Iron Chef Marc Forgione on Essential New York City Eats and Why Travel Matters

by  Paul Eisenberg | May 29, 2012
Gourmet meal
Gourmet meal / triocean/iStock

Marc Forgione is an Iron Chef, restaurateur, and New Yorker, which by definition makes him intense three times over. But like most New Yorkers (and many chefs) he's introspective if you slow him down for a minute, which I did earlier this month at American Cut, Forgione's steakhouse at Atlantic City's Revel resort.

While traveling I feel like there’s an enormous amount of pressure to eat food that’s memorable and local.

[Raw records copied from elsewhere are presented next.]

# CPC006 SKLU1 6H-salermide-120.0

Organism: Homo sapiens
Source: Enrichr library LINCS L1000 Chem Pert
Set type: genes differentially expressed after treatment with a drug or compound
Resource: https://clue.io/

Up-regulated or higher (119):
XPNPEP1 PLCE1 SLC29A1 HSD17B11 KCND3 RPA1 MVB12B OR7A5 AP2S1 ANKRA2 AQP1 HLA-DRA NALF1 NQO2 PKLR PGGT1B KCNK1 FBXL12 ATP2C1 ITGA8 RFX1 ABCA1 PHKB ADAM11 IFT122
TAPBPL DPT NEMP1 SORBS3 IGF1R NOL7 CA4 CILP TRIM13 MAGI1 HDAC6 KIF5C CARMIL1 PTK2B PPP1R14B WNT7A PAX4 MNAT1 ADH5 CCHCR1 PLXDC1 CAV1 CCKAR CAPN10 PNOC
ANO10 EDA2R CDC14B PLEKHH3 NPEPL1 CCDC25 PURA CELSR1 CD164 CDV3 ENPP1 HSPA13 MYBL2 IGFBP1 PPP1R10 DYNLT1 BTD ACTG1 DICER1 ARID5B KATNA1 SLC38A7 ZNF814 COPZ2 ARID3B
ALDH2 CLEC4A SOX11 CACNA1D BLTP1 APOE PLXNA1 LAP3 APMAP DYNC1LI2 CREB1 UBE2C CRBN ALMS1 IVNS1ABP EMC7 UNC93B1 COL4A4 PRX HIC2 RREB1 IFNAR1 AGRN ALG8 TNK2
RFPL2 CCR9 HEMK1 WSB2 IL6ST HADHA CACNG4 TMEM230 PLSCR2 WASHC3 REEP4 ABCA4 FAM149B1 RPL31 HLF ESR1 ARHGAP28 SRC MAP4K5

Down-regulated or lower (68):
- ACOT7 (acyl-CoA thioesterase 7)
- AOAH (acyloxyacyl hydrolase)
- AQP9 (aquaporin 9)
- ATP6V0E1 (ATPase H+ transporting V0 subunit e1)
- B4GALT1 (beta-1,4-galactosyltransferase 1)
- BABAM2 (BRISC and BRCA1 A complex member 2)
- BCAT1 (branched chain amino acid transaminase 1)
- BEND5 (BEN domain containing 5)
- BLOC1S1 (biogenesis of lysosomal organelles complex 1 subunit 1)
- BMAL1 (basic helix-loop-helix ARNT like 1)
- BRD4 (bromodomain containing 4)
- CACNB1 (calcium voltage-gated channel auxiliary subunit beta 1)
- CALCRL (calcitonin receptor like receptor)
- CAPN1 (calpain 1)
- CAPNS1 (calpain small subunit 1)
- CAPRIN1 (cell cycle associated protein 1)
- CHEK2 (checkpoint kinase 2)
- CLCNKB (chloride voltage-gated channel Kb)
- COL19A1 (collagen type XIX alpha 1 chain)
- COL8A1 (collagen type VIII alpha 1 chain)
- COPB2 (coat protein complex I subunit beta 2)
- CSGALNACT2 (chondroitin sulfate N-acetylgalactosaminyltransferase 2)
- DDR1 (discoidin domain receptor tyrosine kinase 1)
- DHRS2 (dehydrogenase/reductase 2)
- DNAH3 (dynein axonemal heavy chain 3)
- DPYD (dihydropyrimidine dehydrogenase)
- EID1 (EP300 interacting inhibitor of differentiation 1)
- FAM174B (family with sequence similarity 174 member B)
- FBXO38 (F-box protein 38)
- FEV (FEV transcription factor, ETS family member)
- GATA3 (GATA binding protein 3)
- GINS1 (GINS complex subunit 1)
- GNG13 (G protein subunit gamma 13)
- HELZ (helicase with zinc finger)
- HLA-DPA1 (major histocompatibility complex, class II, DP alpha 1)
- ILK (integrin linked kinase)
- JPT2 (Jupiter microtubule associated homolog 2)
- MAPKBP1 (mitogen-activated protein kinase binding protein 1)
- NUP93 (nucleoporin 93)
- POLR1HASP (POLR1H antisense, pseudogene)
- PRB1 (proline rich protein BstNI subfamily 1)
- RAB31 (RAB31, member RAS oncogene family)
- RAI14 (retinoic acid induced 14)
- RB1 (RB transcriptional corepressor 1)
- RMC1 (regulator of MON1-CCZ1)
- RRN3 (RNA polymerase I transcription factor RRN3)
- RUVBL1 (RuvB like AAA ATPase 1)
- SCRN1 (secernin 1)
- ZNF132 (zinc finger protein 132)
- ZNF274 (zinc finger protein 274)
- ZNF79 (zinc finger protein 79)
- ZNF821 (zinc finger protein 821)
- ZNF83 (zinc finger protein 83)
- ZNF839 (zinc finger protein 839)
- ZNF84 (zinc finger protein 84)
- ZNF862 (zinc finger protein 862)
- ZNF91 (zinc finger protein 91)
- ZNF93 (zinc finger protein 93)
- ZNHIT1 (zinc finger HIT-type containing 1)
- ZNHIT2 (zinc finger HIT-type containing 2)
- ZNHIT6 (zinc finger HIT-type containing 6)
- ZNRF4 (zinc and ring finger 4)
- ZP2 (zona pellucida glycoprotein 2)
- ZPBP (zona pellucida binding protein)
- ZRSR2 (zinc finger CCCH-type, RNA binding motif and serine/arginine rich 2)
- ZSCAN12 (zinc finger and SCAN domain containing 12)
- ZYX (zyxin)
- ZZEF1 (zinc finger ZZ-type and EF-hand domain containing 1)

What kinds of foods would you recommend to someone going to New York City?

Not to beat a dead horse, but have a real New York City slice of pizza. My favorite is Joe’s (7 Carmine St.) off Bleecker. I’ve had Banh Mi all over the place and at Saigon Bakery (198 Grand St.) they do a really good one.

And honestly, I know this might sound gross, but get a hot dog from a vendor, with a little sauerkraut and mustard on it. It’s not the best thing you’ll ever have, but there’s something about New York City, to be standing on a street corner with a hot dog in your hand, when you’re right outside Central Park and you can smell the horsesh*t.  There’s just something about it. It’s not healthy, it’s not good for you, but it’s New York City for me.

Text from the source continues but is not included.